Based on the algorithm described above, the action would start at the last stage and walk the hierarchy until it reached the root stage, which has an image name of mcr.microsoft.com/dotnet/sdk:latest
.
That's what would be used as the base image name. However, that's not what we want since the actually shipping app image is based on mcr.microsoft.com/dotnet/runtime:latest
.
# Build image
FROM mcr.microsoft.com/dotnet/sdk:latest AS build
<content>
# App image
FROM mcr.microsoft.com/dotnet/runtime:latest AS app
COPY --from=build /app /app
# Test image
FROM build AS test
<content>
To configure the action to use mcr.microsoft.com/dotnet/runtime:latest
as the base image name, the base-stage-name
input is set to app
.
- uses: mthalman/docker-bump-action@v0
with:
target-image-name: ghcr.io/mthalman/docker-bump-action-example:latest
base-stage-name: app
Indicating the base stage name rather than the base image name can be more convenient because it allows the image name in the Dockerfile to be updated without needing to also change the workflow file.
See a working example of this workflow scenario in the docker-bump-action-example repo.
In this example, the base image name used in the Dockerfile is dynamic so the action can't use the Dockerfile as input.
ARG BASE_IMAGE
FROM $BASE_IMAGE
<rest of content>
Instead, the desired base image name is explicitly provided as input.
Here, the base image name is explicitly set to alpine:latest
.
- uses: mthalman/docker-bump-action@v0
with:
target-image-name: ghcr.io/mthalman/docker-bump-action-example:latest
base-image-name: alpine:latest
See a working example of this workflow scenario in the docker-bump-action-example repo.

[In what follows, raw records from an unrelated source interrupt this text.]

Nicotinate and nicotinamide metabolism - Vibrio metoecus
KEGG pathway vmt00760
Organism: Vibrio metoecus (Prokaryotes > Bacteria > other Gammaproteobacteria > Vibrio)
Class: Metabolism > Metabolism of cofactors and vitamins

NAD biosynthesis, aspartate => quinolinate => NAD (module M00115, complete in this genome):
1. L-Aspartate => Iminoaspartate. L-Aspartate + Oxygen <=> Iminoaspartate + Hydrogen peroxide (R00481, EC 1.4.3.16). Catalysed by L-aspartate oxidase: nadB (QYQ96_02145).
2. Iminoaspartate => Quinolinate. Quinolinate + 2 H2O + Orthophosphate <=> Iminoaspartate + Glycerone phosphate (R04292, EC 2.5.1.72). Catalysed by quinolinate synthase: nadA (QYQ96_05290).
3. Quinolinate => Nicotinate D-ribonucleotide. Nicotinate D-ribonucleotide + Diphosphate + CO2 <=> Quinolinate + 5-Phospho-alpha-D-ribose 1-diphosphate (R03348, EC 2.4.2.19). Catalysed by nicotinate-nucleotide pyrophosphorylase (carboxylating): nadC (QYQ96_02370).
4. Nicotinate D-ribonucleotide <=> Deamino-NAD+. ATP + Nicotinate D-ribonucleotide <=> Diphosphate + Deamino-NAD+ (R03005, EC 2.7.7.18). Catalysed by nicotinate-nucleotide adenylyltransferase: QYQ96_18880.
5. Deamino-NAD+ => NAD+. ATP + Deamino-NAD+ + Ammonia <=> AMP + Diphosphate + NAD+ (R00189, EC 6.3.1.5). Catalysed by NAD+ synthase: nadE (QYQ96_18875).

Further reactions:
  Succinate semialdehyde => Succinate. Succinate semialdehyde + NAD+ + H2O <=> Succinate + NADH + H+ (R00713, EC 1.2.1.16). Catalysed by succinate-semialdehyde dehydrogenase / glutarate-semialdehyde dehydrogenase: QYQ96_05515.
  Succinate semialdehyde => Succinate. Succinate semialdehyde + NADP+ + H2O <=> Succinate + NADPH + H+ (R00714, EC 1.2.1.16, 1.2.1.79). Catalysed by succinate-semialdehyde dehydrogenase / glutarate-semialdehyde dehydrogenase: QYQ96_05515.
  Nicotinate D-ribonucleotide <=> Nicotinate. Nicotinate D-ribonucleotide + Diphosphate + ADP + Orthophosphate <=> Nicotinate + 5-Phospho-alpha-D-ribose 1-diphosphate + ATP + H2O + H+ (R01724, EC 6.3.4.21). Catalysed by nicotinate phosphoribosyltransferase: pncB (QYQ96_18445).
  Nicotinate D-ribonucleotide => Nicotinate D-ribonucleoside. Nicotinate D-ribonucleotide + H2O <=> Nicotinate D-ribonucleoside + Orthophosphate (R03346, EC 3.1.3.5). Catalysed by 5'-nucleotidase: QYQ96_14515; 5'/3'-nucleotidase: surE (QYQ96_11210); 5'-nucleotidase / UDP-sugar diphosphatase: ushA (QYQ96_03620).
  Nicotinate D-ribonucleoside <=> Nicotinate. Nicotinate D-ribonucleoside + Orthophosphate <=> Nicotinate + alpha-D-Ribose 1-phosphate + H+ (R02295, EC 2.4.2.1). Catalysed by purine-nucleoside phosphorylase: deoD (QYQ96_02710), deoD (QYQ96_17985).
  Deamino-NAD+ => Nicotinate D-ribonucleotide. Deamino-NAD+ + H2O <=> AMP + Nicotinate D-ribonucleotide (R03004, EC 3.6.1.22, 3.6.1.9). Catalysed by NAD+ diphosphatase: nudC (QYQ96_12225); nucleoside triphosphate diphosphatase: mazG (QYQ96_02235).
  Nicotinamide => Nicotinate. Nicotinamide + H2O <=> Nicotinate + Ammonia (R01268, EC 3.5.1.19). Catalysed by nicotinamidase/pyrazinamidase: pncA (QYQ96_13765).
  NAD+ => Nicotinamide D-ribonucleotide. NAD+ + H2O <=> AMP + Nicotinamide D-ribonucleotide (R00103, EC 3.6.1.22, 3.6.1.9). Catalysed by NAD+ diphosphatase: nudC; nucleoside triphosphate diphosphatase: mazG.
  Nicotinamide D-ribonucleotide <=> NAD+. ATP + Nicotinamide D-ribonucleotide <=> Diphosphate + NAD+ (R00137, EC 2.7.7.18). Catalysed by nicotinate-nucleotide adenylyltransferase: QYQ96_18880.
  NAD+ => NADP+. ATP + NAD+ <=> ADP + NADP+ (R00104, EC 2.7.1.23). Catalysed by NAD+ kinase: nadK (QYQ96_09705).
  NAD+ <=> NADP+. NADPH + NAD+ <=> NADP+ + NADH (R00112, EC 1.6.1.1). Catalysed by NAD(P) transhydrogenase: sthA (QYQ96_00655).
  NAD+ => Nicotinamide. NAD+ + Histone N6-acetyl-L-lysine + H2O <=> Nicotinamide + Histone-L-lysine + O-Acetyl-ADP-ribose + H+ (R10633, EC 2.3.1.286). Catalysed by NAD-dependent protein deacetylase/lipoamidase: cobB (QYQ96_06620).
  NAD+ => Nicotinamide. NAD+ + Protein N6-acetyl-L-lysine + H2O <=> Nicotinamide + Protein lysine + O-Acetyl-ADP-ribose + H+ (R10634, EC 2.3.1.286). Catalysed by NAD-dependent protein deacetylase/lipoamidase: cobB.
  NAD+ <=> NADP+. NADPH + NAD+ + H+ <=> NADP+ + NADH + H+ (R13176, EC 7.1.1.1). Catalysed by proton-translocating NAD(P)+ transhydrogenase subunit alpha: QYQ96_14435; proton-translocating NAD(P)+ transhydrogenase subunit beta: pntB (QYQ96_14430).
  Nicotinamide D-ribonucleotide => Nicotinate D-ribonucleotide. Nicotinamide D-ribonucleotide + H2O <=> Nicotinate D-ribonucleotide + Ammonia (R02322, EC 3.5.1.42). Catalysed by nicotinamide-nucleotide amidase: pncC (QYQ96_11155).
  Nicotinamide D-ribonucleotide => Nicotinamide-beta-riboside. Nicotinamide D-ribonucleotide + H2O <=> Nicotinamide-beta-riboside + Orthophosphate (R02323, EC 3.1.3.5). Catalysed by 5'-nucleotidase: QYQ96_14515; 5'/3'-nucleotidase: surE; 5'-nucleotidase / UDP-sugar diphosphatase: ushA.
  Nicotinamide-beta-riboside <=> Nicotinamide. Nicotinamide-beta-riboside + Orthophosphate <=> Nicotinamide + alpha-D-Ribose 1-phosphate (R02294, EC 2.4.2.1). Catalysed by purine-nucleoside phosphorylase: deoD.

Modules complete in this genome:
  NAD biosynthesis, aspartate => quinolinate => NAD (M00115)
# Secondary metabolism > phenolics > p-coumaroyl-CoA biosynthesis > p-coumarate:CoA ligase (4CL)

Organism: Cenchrus purpureus
Source: MapMan bin assignment (PLAZA 5.0)

Genes assigned to this bin (10):
GWHGAORA060341, GWHGAORA058528, GWHGAORA029241, GWHGAORA036209, GWHGAORA012501, GWHGAORA029247, GWHGAORA057222, GWHGAORA015552, GWHGAORA001993, GWHGAORA001987

Identifier: 9.2.1.3
Parent terms: is a Secondary metabolism > phenolics > p-coumaroyl-CoA biosynthesis
Organism: Bilophila wadsworthia 3_1_6. Proteins placed by automatic annotation (unreviewed entries).

Sub-pathway: 2-hydroxy-3-oxobutyl phosphate from D-ribulose 5-phosphate
Step 1 of 1: 3,4-dihydroxy-2-butanone-4-phosphate synthase (EC 4.1.99.12). Genes: ribB (HMPREF0179_02442, E5Y8C4)
  D-ribulose 5-phosphate = (2S)-2-hydroxy-3-oxobutyl phosphate + formate + H(+) [RHEA:18457]
Step 1 of 1: 3,4-dihydroxy-2-butanone-4-phosphate synthase (EC 4.1.99.12); GTP cyclohydrolase II (EC 3.5.4.25). Genes: ribBA (HMPREF0179_01023, E5Y4B1)
  D-ribulose 5-phosphate = (2S)-2-hydroxy-3-oxobutyl phosphate + formate + H(+) [RHEA:18457]
  GTP + 4 H2O = 2,5-diamino-6-hydroxy-4-(5-phosphoribosylamino)-pyrimidine + formate + 2 phosphate + 3 H(+) [RHEA:23704]

Sub-pathway: 5-amino-6-(D-ribitylamino)uracil from GTP
Step 2 of 4: diaminohydroxyphosphoribosylaminopyrimidine deaminase (EC 3.5.4.26); 5-amino-6-(5-phosphoribosylamino)uracil reductase (EC 1.1.1.193). Genes: HMPREF0179_01025 (E5Y4B3)
  2,5-diamino-6-hydroxy-4-(5-phosphoribosylamino)-pyrimidine + H2O + H(+) = 5-amino-6-(5-phospho-D-ribosylamino)uracil + NH4(+) [RHEA:21868]
  5-amino-6-(5-phospho-D-ribitylamino)uracil + NADP(+) = 5-amino-6-(5-phospho-D-ribosylamino)uracil + NADPH + H(+) [RHEA:17845]

Sub-pathway: riboflavin from 2-hydroxy-3-oxobutyl phosphate and 5-amino-6-(D-ribitylamino)uracil
Step 1 of 2: 6,7-dimethyl-8-ribityllumazine synthase (EC 2.5.1.78). Genes: ribH (HMPREF0179_01022, E5Y4B0)
  (2S)-2-hydroxy-3-oxobutyl phosphate + 5-amino-6-(D-ribitylamino)uracil = 6,7-dimethyl-8-(1-D-ribityl)lumazine + phosphate + 2 H2O + H(+) [RHEA:26152]

Pathway: riboflavin biosynthesis (cofactor biosynthesis) in Bilophila wadsworthia 3_1_6.
Riboflavin biosynthesis in Peptoniphilus faecalis

Class: Cofactor biosynthesis. Proteins placed by automatic annotation (unreviewed entries).

Sub-pathway: 2-hydroxy-3-oxobutyl phosphate from D-ribulose 5-phosphate
Step 1 of 1: 3,4-dihydroxy-2-butanone-4-phosphate synthase (EC 4.1.99.12); GTP cyclohydrolase II (EC 3.5.4.25). Genes: ribBA (HKO22_05550, A0A848RJ34)
  D-ribulose 5-phosphate = (2S)-2-hydroxy-3-oxobutyl phosphate + formate + H(+) [RHEA:18457]
  GTP + 4 H2O = 2,5-diamino-6-hydroxy-4-(5-phosphoribosylamino)-pyrimidine + formate + 2 phosphate + 3 H(+) [RHEA:23704]

Sub-pathway: 5-amino-6-(D-ribitylamino)uracil from GTP
Step 2 of 4: diaminohydroxyphosphoribosylaminopyrimidine deaminase (EC 3.5.4.26); 5-amino-6-(5-phosphoribosylamino)uracil reductase (EC 1.1.1.193). Genes: ribD (HKO22_05540, A0A848RM35)
  2,5-diamino-6-hydroxy-4-(5-phosphoribosylamino)-pyrimidine + H2O + H(+) = 5-amino-6-(5-phospho-D-ribosylamino)uracil + NH4(+) [RHEA:21868]
  5-amino-6-(5-phospho-D-ribitylamino)uracil + NADP(+) = 5-amino-6-(5-phospho-D-ribosylamino)uracil + NADPH + H(+) [RHEA:17845]

Sub-pathway: riboflavin from 2-hydroxy-3-oxobutyl phosphate and 5-amino-6-(D-ribitylamino)uracil
Step 1 of 2: 6,7-dimethyl-8-ribityllumazine synthase (EC 2.5.1.78). Genes: ribH (HKO22_05555, A0A848R7E6)
  (2S)-2-hydroxy-3-oxobutyl phosphate + 5-amino-6-(D-ribitylamino)uracil = 6,7-dimethyl-8-(1-D-ribityl)lumazine + phosphate + 2 H2O + H(+) [RHEA:26152]
Organism: Campylobacter iguaniorum. Proteins placed by automatic annotation (unreviewed entries).

Sub-pathway: 2-hydroxy-3-oxobutyl phosphate from D-ribulose 5-phosphate
Step 1 of 1: 3,4-dihydroxy-2-butanone-4-phosphate synthase (EC 4.1.99.12). Genes: ribAB (CIG1485E_0905, A0A076FAM9)
  D-ribulose 5-phosphate = (2S)-2-hydroxy-3-oxobutyl phosphate + formate + H(+) [RHEA:18457]

Sub-pathway: 5-amino-6-(D-ribitylamino)uracil from GTP
Step 1 of 4: GTP cyclohydrolase II (EC 3.5.4.25). Genes: ribA (CIG1485E_1528, A0A076FBP0)
  GTP + 4 H2O = 2,5-diamino-6-hydroxy-4-(5-phosphoribosylamino)-pyrimidine + formate + 2 phosphate + 3 H(+) [RHEA:23704]

Sub-pathway: riboflavin from 2-hydroxy-3-oxobutyl phosphate and 5-amino-6-(D-ribitylamino)uracil
Step 1 of 2: 6,7-dimethyl-8-ribityllumazine synthase (EC 2.5.1.78). Genes: ribH (CIG1485E_1345, A0A076FH67)
  (2S)-2-hydroxy-3-oxobutyl phosphate + 5-amino-6-(D-ribitylamino)uracil = 6,7-dimethyl-8-(1-D-ribityl)lumazine + phosphate + 2 H2O + H(+) [RHEA:26152]

Not placed at a step:
Other members. Genes: ribD (CIG1485E_0380, A0A076FEH8)

Pathway: riboflavin biosynthesis (cofactor biosynthesis) in Campylobacter iguaniorum.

Resource not accessible by integration
This error occurs when using the GITHUB_TOKEN
token (the default token value) and not having write permissions for the repo. Go to your GitHub repo's Settings page at https://github.com/<owner>/<repo>/settings/actions
and ensure that Read and write permissions
is set for Workflow permissions.
Repository not found, OR token has insufficient permissions.
This error occurs when the personal access token (PAT) is not configured with appropriate permissions. See Token for configuration details.